Simran Bharaj, founder of financial crime compliance group GKSB Consultancy, said the Monzo final notice highlighted the need for firms that enter into VREQs to ensure they understand what they are agreeing to.

“This fine only seeks to demonstrate that the FCA will enforce the VREQ terms and can do so relatively easily. Firms should be putting additional processes and controls in place to ensure compliance beyond just hiring a skilled person. Firmsʼ focus can often be on the remediation and not the exact wording of the VREQ , but firms have to be extra careful before agreeing the wording,” Bharaj said.

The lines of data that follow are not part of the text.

One subsystem of GCF_900114575.1 (pascalaldo/bigg_models_data), a genome-scale metabolic model of an organism or community that the file does not name: 7 reactions and 6 genes.
The model file names no subsystems; reactions are grouped by the subsystem or pathway that their identifiers have in BiGG, VMH, KEGG or MetaCyc.

reaction | equation | compartment | EC | gene rule | PMID
Fumarase | Fumarate + H2O <-> L-Malate | cytosol | 4.2.1.2 | CLOINNGCF_900114575_19120 | -
Malate dehydrogenase | L-Malate + NAD+ <-> H+ + NADH + Oxaloacetate | cytosol | 1.1.1.299, 1.1.1.37 | CLOINNGCF_900114575_16690 | -
Citrate synthase | Acetyl-CoA + H2O + Oxaloacetate -> Citrate + CoA + H+ | cytosol | 2.3.3.1, 2.3.3.16, 2.3.3.3 | CLOINNGCF_900114575_00560 or CLOINNGCF_900114575_12910 | -
Aconitate hydratase | Citrate <-> Isocitrate | cytosol | 4.2.1.3 | CLOINNGCF_900114575_00555 | -
Aconitase (half-reaction B, Isocitrate hydro-lyase) | Cis-Aconitate + H2O <-> Isocitrate | cytosol | 4.2.1.3 | CLOINNGCF_900114575_00555 | -
Isocitrate dehydrogenase (NADP) | Isocitrate + NADP+ <-> 2-Oxoglutarate + CO2 + NADPH | cytosol | 1.1.1.42 | CLOINNGCF_900114575_00565 | -
Aconitase (half-reaction A, Citrate hydro-lyase) | Citrate <-> Cis-Aconitate + H2O | cytosol | 4.2.1.3 | CLOINNGCF_900114575_00555 | -

Genes: CLOINNGCF_900114575_00555, CLOINNGCF_900114575_00560, CLOINNGCF_900114575_12910, CLOINNGCF_900114575_19120, CLOINNGCF_900114575_00565, CLOINNGCF_900114575_16690

Subsystem: Citric Acid Cycle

Continuing to onboard high-risk customers after undertaking not to, as both Monzo and Starling did, is increasingly common, she added.

Firms need to realise that they must put additional resources and controls in place to comply with the VREQ, as well as carrying out any remediation required under the Section 166, said Bharaj. She recommends firms obtain an expert opinion on the proposed terms of the VREQ before signing, to avoid breaching them and incurring further FCA sanctions.

Monzoʼs failure to comply with the terms of the VREQ prompted the FCA to apply a £10 million uplift to the initial fine for financial crime systems and controls failures.

Change in leadership

According to the FCA Register, TS Anil, Monzo’s CEO, and Grant Doulton, its money laundering risk officer (MLRO) SMF17, joined the bank after the FCA imposed requirements on the bank in August 2020. Iain Laing, chief risk and compliance officer (SMF 4 & 16), joined the bank in April 2021.

“The FCA’s findings relate to a historical period that ended three years ago and draw a line under issues that have been resolved and are firmly in the past — with our learnings at the time leading to substantial improvements in our controls,” said Anil in statement issued after the FCA fine was announced.

“I’m pleased the FCA recognises the significant investments we have made, as well as our ongoing commitment to managing these risks today, as we go from strength to strength as a business approaching 13 million customers. Financial crime is an issue that affects the entire industry — and at Monzo, we have the right team, best-in-class technology and an unwavering commitment to doing all we can to stop it in its tracks,” he added.